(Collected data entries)
*** Block opens ***
Glycolysis in Ignicoccus hospitalis KIN4I

Genome GCF_000017945.1 (Crenarchaeota); 7 of 18 orthologous groups present.

- OxdD, Oxalate decarboxylase/archaeal phosphoglucose isomerase (COG2140; EC 5.3.1.9): IGNI_RS02150 (WP_011998450.1, 216 aa)
  alpha-D-glucose 6-phosphate = beta-D-fructose 6-phosphate
- RbsK, 6-phosphofructokinase, ribokinase family (COG0524; EC 2.7.1.11): IGNI_RS00230 (WP_011998077.1, 297 aa)
  beta-D-fructose 6-phosphate + ATP = beta-D-fructose 1,6-bisphosphate + ADP + H(+)
- TpiA, Triosephosphate isomerase (COG0149; EC 5.3.1.1): IGNI_RS03605 (WP_011998730.1, 222 aa)
  D-glyceraldehyde 3-phosphate = dihydroxyacetone phosphate
- GapA, Glyceraldehyde-3-phosphate dehydrogenase (COG0057; EC 1.2.1.12): IGNI_RS05150 (WP_012123144.1, 352 aa)
  D-glyceraldehyde 3-phosphate + phosphate + NAD(+) = (2R)-3-phospho-glyceroyl phosphate + NADH + H(+)
- Pgk, 3-phosphoglycerate kinase (COG0126; EC 2.7.2.3): IGNI_RS01415 (WP_011998310.1, 408 aa)
  (2R)-3-phosphoglycerate + ATP = (2R)-3-phospho-glyceroyl phosphate + ADP
- ApgM, Phosphoglycerate mutase, BPG-independent, archaeal type (COG3635; EC 5.4.2.12): IGNI_RS07120 (WP_012123514.1, 416 aa)
  (2R)-2-phosphoglycerate = (2R)-3-phosphoglycerate
- Eno, Enolase (COG0148; EC 4.2.1.11): IGNI_RS05185 (WP_012123150.1, 414 aa)
  (2R)-2-phosphoglycerate = phosphoenolpyruvate + H2O
Not found in this genome: Glk (COG0837), Hxk (COG5026), Pgi (COG0166), PfkA (COG0205), Pfk2 (COG4809), Fba (COG0191), Fba1 (COG3588), FbaB (COG1830), GpmA (COG0588), GpmI (COG0696), PykF (COG0469)
Glycolysis in Chryseotalea WA131a

Genome GCA_025370075.1 (Bacteroidota); 10 of 18 orthologous groups present.

- Pgi, Glucose-6-phosphate isomerase (COG0166; EC 5.3.1.9): KA713_05315 (UXE68008.1, 550 aa), KA713_14710 (UXE65713.1, 332 aa)
- PfkA, 6-phosphofructokinase, ATP- or PPi-dependent (COG0205; EC 2.7.1.11;EC 2.7.1.90): KA713_03245 (UXE67633.1, 366 aa), KA713_05320 (UXE68009.1, 327 aa)
- RbsK, 6-phosphofructokinase, ribokinase family (COG0524; EC 2.7.1.11): KA713_04165 (UXE67808.1, 325 aa), KA713_12705 (UXE65341.1, 329 aa)
- FbaB, Fructose bisphosphate aldolase, class IA (COG1830; EC 4.1.2.13): KA713_19690 (UXE66632.1, 357 aa)
- TpiA, Triosephosphate isomerase (COG0149; EC 5.3.1.1): KA713_15665 (UXE65887.1, 252 aa)
- GapA, Glyceraldehyde-3-phosphate dehydrogenase (COG0057; EC 1.2.1.12): KA713_04590 (UXE67887.1, 332 aa), KA713_11500 (UXE65122.1, 332 aa)
- Pgk, 3-phosphoglycerate kinase (COG0126; EC 2.7.2.3): KA713_03240 (UXE67632.1, 394 aa)
- GpmI, Phosphoglycerate mutase, BPG-independent (COG0696; EC 5.4.2.12): KA713_16870 (UXE66111.1, 509 aa)
- Eno, Enolase (COG0148; EC 4.2.1.11): KA713_12085 (UXE65228.1, 425 aa)
- PykF, Pyruvate kinase (COG0469; EC 2.7.1.40): KA713_21690 (UXE67007.1, 475 aa)
Not found in this genome: Glk (COG0837), Hxk (COG5026), OxdD (COG2140), Pfk2 (COG4809), Fba (COG0191), Fba1 (COG3588), GpmA (COG0588), ApgM (COG3635)
Glycolysis in Maliibacterium massiliense Marseille-P3954

Genome GCF_900604345.1 (Clostridia); 11 of 18 orthologous groups present.

- Pgi, Glucose-6-phosphate isomerase (COG0166; EC 5.3.1.9): ED704_RS10940 (WP_243108472.1, 480 aa)
- PfkA, 6-phosphofructokinase, ATP- or PPi-dependent (COG0205; EC 2.7.1.11;EC 2.7.1.90): ED704_RS06770 (WP_162990795.1, 402 aa), ED704_RS06775 (WP_122012723.1, 387 aa), ED704_RS08300 (WP_122012989.1, 319 aa), ED704_RS11325 (WP_122013508.1, 358 aa)
- RbsK, 6-phosphofructokinase, ribokinase family (COG0524; EC 2.7.1.11): ED704_RS01360 (WP_122011785.1, 314 aa), ED704_RS02245 (WP_122011939.1, 337 aa), ED704_RS03040 (WP_122012080.1, 336 aa), ED704_RS05170 (WP_162990741.1, 314 aa), ED704_RS05175 (WP_162990742.1, 317 aa), ED704_RS05180 (WP_122012448.1, 321 aa), ED704_RS05185 (WP_122012449.1, 323 aa), ED704_RS05190 (WP_122012450.1, 321 aa), ED704_RS05195 (WP_162990743.1, 321 aa), ED704_RS08630 (WP_122013045.1, 319 aa), ED704_RS09945 (WP_162990912.1, 320 aa), ED704_RS10840 (WP_122013418.1, 331 aa), ED704_RS10920 (WP_162990939.1, 311 aa)
- Fba, Fructose bisphosphate aldolase, class II (COG0191; EC 4.1.2.13): ED704_RS02265 (WP_122011942.1, 285 aa), ED704_RS02295 (WP_122011947.1, 281 aa), ED704_RS04285 (WP_122012290.1, 309 aa), ED704_RS05100 (WP_122012434.1, 272 aa), ED704_RS05555 (WP_122012520.1, 283 aa), ED704_RS07800 (WP_122012902.1, 283 aa), ED704_RS07960 (WP_162990836.1, 282 aa)
- TpiA, Triosephosphate isomerase (COG0149; EC 5.3.1.1): ED704_RS06780 (WP_122012724.1, 309 aa), ED704_RS07575 (WP_122013668.1, 248 aa)
- GapA, Glyceraldehyde-3-phosphate dehydrogenase (COG0057; EC 1.2.1.12): ED704_RS04270 (WP_122012287.1, 339 aa)
- Pgk, 3-phosphoglycerate kinase (COG0126; EC 2.7.2.3): ED704_RS07570 (WP_122012861.1, 394 aa)
- GpmI, Phosphoglycerate mutase, BPG-independent (COG0696; EC 5.4.2.12): ED704_RS07580 (WP_122012862.1, 514 aa)
- ApgM, Phosphoglycerate mutase, BPG-independent, archaeal type (COG3635; EC 5.4.2.12): ED704_RS02220 (WP_122011934.1, 409 aa)
- Eno, Enolase (COG0148; EC 4.2.1.11): ED704_RS04625 (WP_122012351.1, 428 aa)
- PykF, Pyruvate kinase (COG0469; EC 2.7.1.40): ED704_RS05215 (WP_122012455.1, 595 aa)
Not found in this genome: Glk (COG0837), Hxk (COG5026), OxdD (COG2140), Pfk2 (COG4809), Fba1 (COG3588), FbaB (COG1830), GpmA (COG0588)
Organism: Asparagus officinalis
Source: MapMan bin assignment (PLAZA 5.0)

Genes assigned to this bin (1):
- evm.TU.AsparagusV1_04.616.V1.1

MapMan bin: Lipid metabolism > lipid A biosynthesis > 3-deoxy-D-manno-octulosonic acid (Kdo) transferase (KdtA)
Identifier: 5.6.6
Parent terms: is a Lipid metabolism > lipid A biosynthesis
Compounds on the map:
Acetyl-CoA; Malonyl-CoA; Palmitoyl-CoA; Acyl-[acyl-carrier protein]; Acyl-carrier protein; Hexadecanoic acid; Malonate; Long-chain fatty acid; 3-Oxoacyl-[acyl-carrier protein]; trans-2,3-Dehydroacyl-[acyl-carrier protein]; (9Z)-Octadecenoic acid; Oleoyl-[acyl-carrier protein]; Malonyl-[acyl-carrier protein]; (3R)-3-Hydroxyacyl-[acyl-carrier protein]; Octadecanoic acid; Decanoic acid; Dodecanoic acid; Long-chain acyl-CoA; Acetyl-[acyl-carrier protein]; Octadecanoyl-[acyl-carrier protein]; cis-Dec-3-enoyl-[acp]; But-2-enoyl-[acyl-carrier protein]; (3R)-3-Hydroxybutanoyl-[acyl-carrier protein]; (3R)-3-Hydroxydecanoyl-[acyl-carrier protein]; (3R)-3-Hydroxyoctanoyl-[acyl-carrier protein]; (3R)-3-Hydroxypalmitoyl-[acyl-carrier protein]; (3R)-3-Hydroxytetradecanoyl-[acyl-carrier protein]; Dodecanoyl-[acyl-carrier protein]; Acetoacetyl-[acp]; Butyryl-[acp]; 3-Oxohexanoyl-[acp]; (3R)-3-Hydroxyhexanoyl-[acyl-carrier protein]; trans-Hex-2-enoyl-[acp]; Hexanoyl-[acp]; 3-Oxooctanoyl-[acp]; trans-Oct-2-enoyl-[acp]; Octanoyl-[acp]; 3-Oxodecanoyl-[acp]; trans-Dec-2-enoyl-[acp]; Decanoyl-[acp]; 3-Oxododecanoyl-[acp]; (3R)-3-Hydroxydodecanoyl-[acyl-carrier protein]; trans-Dodec-2-enoyl-[acp]; 3-Oxotetradecanoyl-[acp]; trans-Tetradec-2-enoyl-[acp]; Tetradecanoyl-[acp]; 3-Oxohexadecanoyl-[acp]; trans-Hexadec-2-enoyl-[acp]; Hexadecanoyl-[acp]; Octanoic acid; Tetradecanoic acid; (9Z)-Hexadecenoic acid; 3-Oxostearoyl-[acp]; (3R)-3-Hydroxyoctadecanoyl-[acyl-carrier protein]; (2E)-Octadecenoyl-[acp]; Hexadecenoyl-[acyl-carrier protein]; Long-chain acyl-[acyl-carrier protein]; n-7 Unsaturated acyl-[acyl-carrier protein]

Modules complete in this genome:
- beta-Oxidation, acyl-CoA synthesis (M00086)
- Fatty acid biosynthesis, initiation (M00082)
- Fatty acid biosynthesis, elongation (M00083)

Related pathways:
- Citrate cycle (TCA cycle); Fatty acid elongation; Fatty acid degradation; beta-Alanine metabolism; Glycerolipid metabolism; Glycerophospholipid metabolism; Pyruvate metabolism; Lipoic acid metabolism
Glycerol degradation via glycerol kinase pathway in Photobacterium sanctipauli

Class: Polyol metabolism. Proteins placed by automatic annotation (unreviewed entries).

Sub-pathway: sn-glycerol 3-phosphate from glycerol
Step 1 of 1: glycerol kinase (EC 2.7.1.30). Genes: glpK (C9I98_12880, A0A2T3NSN7)
  glycerol + ATP = sn-glycerol 3-phosphate + ADP + H(+) [RHEA:21644]

Sub-pathway: glycerone phosphate from sn-glycerol 3-phosphate (anaerobic route)
Step 1 of 1: glycerol-3-phosphate dehydrogenase (EC 1.1.5.3). Genes: C9I98_19285 (A0A2T3NNU7), glpB (C9I98_19280, A0A2T3NP09)
  a quinone + sn-glycerol 3-phosphate = dihydroxyacetone phosphate + a quinol [RHEA:18977]
Glycerol degradation via glycerol kinase pathway in Parapedobacter koreensis

Class: Polyol metabolism. Proteins placed by automatic annotation (unreviewed entries).

Sub-pathway: sn-glycerol 3-phosphate from glycerol
Step 1 of 1: glycerol kinase (EC 2.7.1.30). Genes: glpK (SAMN05421740_103367, A0A1H7M4Y3)
  glycerol + ATP = sn-glycerol 3-phosphate + ADP + H(+) [RHEA:21644]
Organism: Vibrio ichthyoenteri ATCC 700023. Proteins placed by automatic annotation (unreviewed entries).

Sub-pathway: sn-glycerol 3-phosphate from glycerol
Step 1 of 1: glycerol kinase (EC 2.7.1.30). Genes: glpK (VII00023_20322, F9RXP7)
  glycerol + ATP = sn-glycerol 3-phosphate + ADP + H(+) [RHEA:21644]

Pathway: glycerol degradation via glycerol kinase pathway (polyol metabolism) in Vibrio ichthyoenteri ATCC 700023.
Organism: Trichosporon asahii var. asahii CBS 8904. Proteins placed by automatic annotation (unreviewed entries).

Other members. Genes: A1Q2_08185 (K1VEP4)

Pathway: glycerol degradation via glycerol kinase pathway (polyol metabolism) in Trichosporon asahii var. asahii CBS 8904.
Glycerol degradation via glycerol kinase pathway in Novipirellula herctigrandis

Class: Polyol metabolism. Proteins placed by automatic annotation (unreviewed entries).

Sub-pathway: sn-glycerol 3-phosphate from glycerol
Step 1 of 1: glycerol kinase (EC 2.7.1.30). Genes: glpK (CA13_45710, A0A5C5Z770)
  glycerol + ATP = sn-glycerol 3-phosphate + ADP + H(+) [RHEA:21644]
Glycerol degradation via glycerol kinase pathway in Ophiocordyceps unilateralis

Class: Polyol metabolism. Proteins placed by automatic annotation (unreviewed entries).

Other members. Genes: XA68_18071 (A0A2A9P3T1), XA68_11891 (A0A2A9PFW3)
Organism: Aythya fuligula. Proteins placed by automatic annotation (unreviewed entries).

Other members. Genes: GK (A0A6J3D5A5), GK5 (A0A6J3DFW0)

Pathway: glycerol degradation via glycerol kinase pathway (polyol metabolism) in Aythya fuligula.
Organism: Halocalculus aciditolerans. Proteins placed by automatic annotation (unreviewed entries).

Sub-pathway: sn-glycerol 3-phosphate from glycerol
Step 1 of 1: glycerol kinase (EC 2.7.1.30). Genes: glpK (GCM10009039_25530, A0A830FP33)
  glycerol + ATP = sn-glycerol 3-phosphate + ADP + H(+) [RHEA:21644]

Sub-pathway: glycerone phosphate from sn-glycerol 3-phosphate (anaerobic route)
Step 1 of 1: glycerol-3-phosphate dehydrogenase (EC 1.1.5.3). Genes: GCM10009039_25540 (A0A830FED5)
  a quinone + sn-glycerol 3-phosphate = dihydroxyacetone phosphate + a quinol [RHEA:18977]

Pathway: glycerol degradation via glycerol kinase pathway (polyol metabolism) in Halocalculus aciditolerans.
Organism: Saccharothrix violaceirubra. Proteins placed by automatic annotation (unreviewed entries).

Sub-pathway: sn-glycerol 3-phosphate from glycerol
Step 1 of 1: glycerol kinase (EC 2.7.1.30). Genes: glpK (F4559_000463, A0A7W7SY85)
  glycerol + ATP = sn-glycerol 3-phosphate + ADP + H(+) [RHEA:21644]

Pathway: glycerol degradation via glycerol kinase pathway (polyol metabolism) in Saccharothrix violaceirubra.
- H+ [peroxisome] + NADH [peroxisome] + oxaloacetate [peroxisome] + 3.2413e-08 prot_C5DI45 [cytoplasm] → (S)-malate [peroxisome] + NAD [peroxisome]. malate dehydrogenase, peroxisomal (reversible) (No1), encoded by MDH3.
- (S)-malate [peroxisome] + NAD [peroxisome] + 1.5432e-05 prot_C5DI45 [cytoplasm] → H+ [peroxisome] + NADH [peroxisome] + oxaloacetate [peroxisome]. malate dehydrogenase, peroxisomal (No1), encoded by MDH3.
- (S)-malate [mitochondrion] + NAD [mitochondrion] + 1.5432e-05 prot_C5DDI2 [cytoplasm] → H+ [mitochondrion] + NADH [mitochondrion] + oxaloacetate [mitochondrion]. malate dehydrogenase (No1), encoded by MDH1.
- H+ [mitochondrion] + NADH [mitochondrion] + oxaloacetate [mitochondrion] + 3.2413e-08 prot_C5DDI2 [cytoplasm] → (S)-malate [mitochondrion] + NAD [mitochondrion]. malate dehydrogenase (reversible) (No1), encoded by MDH1.

Genes: YER152C, ARO8, BNA3, BAT2, MET6, HOM2, STR3, CYS3, STR2, MET17, GSH1, MHT1, SAM4, MET2, CHA1, MDH2, YLL058W, YML082W, SPE3, SPE4, UTR4, ADI1, BAT1, MEU1, SAH1, SPE2, HOM3, AAT2, AAT1, CYS4, GSH2, HOM6, MDH1, MDH3, SAM2, URH1, PNP1
Riboflavin biosynthesis in Rheinheimera salexigens

Class: Cofactor biosynthesis. Proteins placed by automatic annotation (unreviewed entries).

Sub-pathway: 2-hydroxy-3-oxobutyl phosphate from D-ribulose 5-phosphate
Step 1 of 1: 3,4-dihydroxy-2-butanone-4-phosphate synthase (EC 4.1.99.12). Genes: ribB (BI198_06795, A0A1E7Q5H1)
  D-ribulose 5-phosphate = (2S)-2-hydroxy-3-oxobutyl phosphate + formate + H(+) [RHEA:18457]

Sub-pathway: 5-amino-6-(D-ribitylamino)uracil from GTP
Step 1 of 4: GTP cyclohydrolase II (EC 3.5.4.25). Genes: ribA (BI198_08715, A0A1E7Q6A0)
  GTP + 4 H2O = 2,5-diamino-6-hydroxy-4-(5-phosphoribosylamino)-pyrimidine + formate + 2 phosphate + 3 H(+) [RHEA:23704]
Step 2 of 4: diaminohydroxyphosphoribosylaminopyrimidine deaminase (EC 3.5.4.26); 5-amino-6-(5-phosphoribosylamino)uracil reductase (EC 1.1.1.193). Genes: BI198_06785 (A0A1E7Q587)
  2,5-diamino-6-hydroxy-4-(5-phosphoribosylamino)-pyrimidine + H2O + H(+) = 5-amino-6-(5-phospho-D-ribosylamino)uracil + NH4(+) [RHEA:21868]
  5-amino-6-(5-phospho-D-ribitylamino)uracil + NADP(+) = 5-amino-6-(5-phospho-D-ribosylamino)uracil + NADPH + H(+) [RHEA:17845]

Sub-pathway: riboflavin from 2-hydroxy-3-oxobutyl phosphate and 5-amino-6-(D-ribitylamino)uracil
Step 1 of 2: 6,7-dimethyl-8-ribityllumazine synthase (EC 2.5.1.78). Genes: ribH (BI198_06800, A0A1E7Q572)
  (2S)-2-hydroxy-3-oxobutyl phosphate + 5-amino-6-(D-ribitylamino)uracil = 6,7-dimethyl-8-(1-D-ribityl)lumazine + phosphate + 2 H2O + H(+) [RHEA:26152]
Riboflavin biosynthesis in Pyrobaculum oguniense TE7

Class: Cofactor biosynthesis. Proteins placed by automatic annotation (unreviewed entries).

Sub-pathway: riboflavin from 2-hydroxy-3-oxobutyl phosphate and 5-amino-6-(D-ribitylamino)uracil
Step 1 of 2: 6,7-dimethyl-8-ribityllumazine synthase (EC 2.5.1.78). Genes: ribH (Pogu_0414, H6Q743)
  (2S)-2-hydroxy-3-oxobutyl phosphate + 5-amino-6-(D-ribitylamino)uracil = 6,7-dimethyl-8-(1-D-ribityl)lumazine + phosphate + 2 H2O + H(+) [RHEA:26152]
Step 2 of 2: riboflavin synthase (EC 2.5.1.9). Genes: Pogu_0041 (H6Q638)
  2 6,7-dimethyl-8-(1-D-ribityl)lumazine + H(+) = 5-amino-6-(D-ribitylamino)uracil + riboflavin [RHEA:20772]

Not placed at a step:
Member: 2,5-diamino-6-(ribosylamino)-4(3H)-pyrimidinone 5'-phosphate reductase (EC 1.1.1.302). Genes: Pogu_0862 (H6Q9Q4)
  2,5-diamino-6-(1-D-ribitylamino)pyrimidin-4(3H)-one 5'-phosphate + NAD(+) = 2,5-diamino-6-(1-D-ribosylamino)pyrimidin-4(3H)-one 5'-phosphate + NADH + H(+) [RHEA:27274]
  2,5-diamino-6-(1-D-ribitylamino)pyrimidin-4(3H)-one 5'-phosphate + NADP(+) = 2,5-diamino-6-(1-D-ribosylamino)pyrimidin-4(3H)-one 5'-phosphate + NADPH + H(+) [RHEA:27278]
Other members. Genes: Pogu_0861 (H6Q9Q3)
Riboflavin biosynthesis in Pricia antarctica

Class: Cofactor biosynthesis. Proteins placed by automatic annotation (unreviewed entries).

Sub-pathway: 2-hydroxy-3-oxobutyl phosphate from D-ribulose 5-phosphate
Step 1 of 1: 3,4-dihydroxy-2-butanone-4-phosphate synthase (EC 4.1.99.12). Genes: ribB (SAMN05421636_106190, A0A1G7EHQ3)
  D-ribulose 5-phosphate = (2S)-2-hydroxy-3-oxobutyl phosphate + formate + H(+) [RHEA:18457]

Sub-pathway: 5-amino-6-(D-ribitylamino)uracil from GTP
Step 2 of 4: diaminohydroxyphosphoribosylaminopyrimidine deaminase (EC 3.5.4.26); 5-amino-6-(5-phosphoribosylamino)uracil reductase (EC 1.1.1.193). Genes: SAMN05421636_106344 (A0A1G7EW77)
  2,5-diamino-6-hydroxy-4-(5-phosphoribosylamino)-pyrimidine + H2O + H(+) = 5-amino-6-(5-phospho-D-ribosylamino)uracil + NH4(+) [RHEA:21868]
  5-amino-6-(5-phospho-D-ribitylamino)uracil + NADP(+) = 5-amino-6-(5-phospho-D-ribosylamino)uracil + NADPH + H(+) [RHEA:17845]

Sub-pathway: riboflavin from 2-hydroxy-3-oxobutyl phosphate and 5-amino-6-(D-ribitylamino)uracil
Step 1 of 2: 6,7-dimethyl-8-ribityllumazine synthase (EC 2.5.1.78). Genes: ribH (SAMN05421636_10663, A0A1G7E7L5)
  (2S)-2-hydroxy-3-oxobutyl phosphate + 5-amino-6-(D-ribitylamino)uracil = 6,7-dimethyl-8-(1-D-ribityl)lumazine + phosphate + 2 H2O + H(+) [RHEA:26152]
Riboflavin biosynthesis in Brevundimonas vancanneytii

Class: Cofactor biosynthesis. Proteins placed by automatic annotation (unreviewed entries).

Sub-pathway: 2-hydroxy-3-oxobutyl phosphate from D-ribulose 5-phosphate
Step 1 of 1: 3,4-dihydroxy-2-butanone-4-phosphate synthase (EC 4.1.99.12). Genes: ribBA (NCTC9239_01751, A0A4P1K5H9)
  D-ribulose 5-phosphate = (2S)-2-hydroxy-3-oxobutyl phosphate + formate + H(+) [RHEA:18457]

Sub-pathway: riboflavin from 2-hydroxy-3-oxobutyl phosphate and 5-amino-6-(D-ribitylamino)uracil
Step 1 of 2: 6,7-dimethyl-8-ribityllumazine synthase (EC 2.5.1.78). Genes: ribH1 (NCTC9239_01750, A0A4P1K7W9)
  (2S)-2-hydroxy-3-oxobutyl phosphate + 5-amino-6-(D-ribitylamino)uracil = 6,7-dimethyl-8-(1-D-ribityl)lumazine + phosphate + 2 H2O + H(+) [RHEA:26152]

Not placed at a step:
Other members. Genes: ribD_1 (NCTC9239_01753, A0A4P1K4K4)
Organism: Desulfofundulus australicus DSM 11792. Proteins placed by automatic annotation (unreviewed entries).

Sub-pathway: 2-hydroxy-3-oxobutyl phosphate from D-ribulose 5-phosphate
Step 1 of 1: 3,4-dihydroxy-2-butanone-4-phosphate synthase (EC 4.1.99.12); GTP cyclohydrolase II (EC 3.5.4.25). Genes: ribBA (SAMN02745218_02752, A0A1M5D968)
  D-ribulose 5-phosphate = (2S)-2-hydroxy-3-oxobutyl phosphate + formate + H(+) [RHEA:18457]
  GTP + 4 H2O = 2,5-diamino-6-hydroxy-4-(5-phosphoribosylamino)-pyrimidine + formate + 2 phosphate + 3 H(+) [RHEA:23704]

Sub-pathway: 5-amino-6-(D-ribitylamino)uracil from GTP
Step 2 of 4: diaminohydroxyphosphoribosylaminopyrimidine deaminase (EC 3.5.4.26); 5-amino-6-(5-phosphoribosylamino)uracil reductase (EC 1.1.1.193). Genes: SAMN02745218_02754 (A0A1M5D9Y6)
  2,5-diamino-6-hydroxy-4-(5-phosphoribosylamino)-pyrimidine + H2O + H(+) = 5-amino-6-(5-phospho-D-ribosylamino)uracil + NH4(+) [RHEA:21868]
  5-amino-6-(5-phospho-D-ribitylamino)uracil + NADP(+) = 5-amino-6-(5-phospho-D-ribosylamino)uracil + NADPH + H(+) [RHEA:17845]

Sub-pathway: riboflavin from 2-hydroxy-3-oxobutyl phosphate and 5-amino-6-(D-ribitylamino)uracil
Step 1 of 2: 6,7-dimethyl-8-ribityllumazine synthase (EC 2.5.1.78). Genes: ribH (SAMN02745218_02751, A0A1M5D8S3)
  (2S)-2-hydroxy-3-oxobutyl phosphate + 5-amino-6-(D-ribitylamino)uracil = 6,7-dimethyl-8-(1-D-ribityl)lumazine + phosphate + 2 H2O + H(+) [RHEA:26152]

Pathway: riboflavin biosynthesis (cofactor biosynthesis) in Desulfofundulus australicus DSM 11792.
*** Block closes ***
• [Required action]:
Where the word "fuligula" appears in a line of the entries, copy that line.

• [Result of this task]:
Organism: Aythya fuligula. Proteins placed by automatic annotation (unreviewed entries).
Pathway: glycerol degradation via glycerol kinase pathway (polyol metabolism) in Aythya fuligula.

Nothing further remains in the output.